→ **Task**
The line containing "- DATP + DTDP" opens the span to copy, and the last line of the records below closes it. Write out that span exactly.
╭─ Exercise input
Pyrimidine synthesis in Cricetulus griseus
Subsystem of iCHOv1_DG44, a genome-scale metabolic model of Cricetulus griseus. It holds 5 reactions.
The model file names no subsystems; reactions are grouped by the subsystem or pathway that their identifiers have in BiGG, VMH, KEGG or MetaCyc.

- ATP + DTMP → ADP + DTDP in the mitochondria. DTMP kinase in mitochondria (EC 2.7.4.13, 2.7.4.12, 2.7.4.9), no gene assigned. Rhea 13520, 13518; KEGG R02094; MetaNetX MNXR97804.
- DATP + DTMP ⇌ DADP + DTDP in the mitochondria. DTMP Kinase, no gene assigned. MetaNetX MNXR103446.
- DATP + DTMP ⇌ DADP + DTDP in the nucleus. RE0452, no gene assigned. MetaNetX MNXR103446.
- DATP + DTDP ⇌ DADP + DTTP in the cytosol. Nucleoside-Diphosphate Kinase, no gene assigned. MetaNetX MNXR103447.
- DGTP + Deoxyuridine ⇌ DGDP + DUMP + H+ in the cytosol. Thymidine Kinase, no gene assigned. MetaNetX MNXR103518.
╰─
→ **Result of this exercise**
- DATP + DTDP ⇌ DADP + DTTP in the cytosol. Nucleoside-Diphosphate Kinase, no gene assigned. MetaNetX MNXR103447.
- DGTP + Deoxyuridine ⇌ DGDP + DUMP + H+ in the cytosol. Thymidine Kinase, no gene assigned. MetaNetX MNXR103518.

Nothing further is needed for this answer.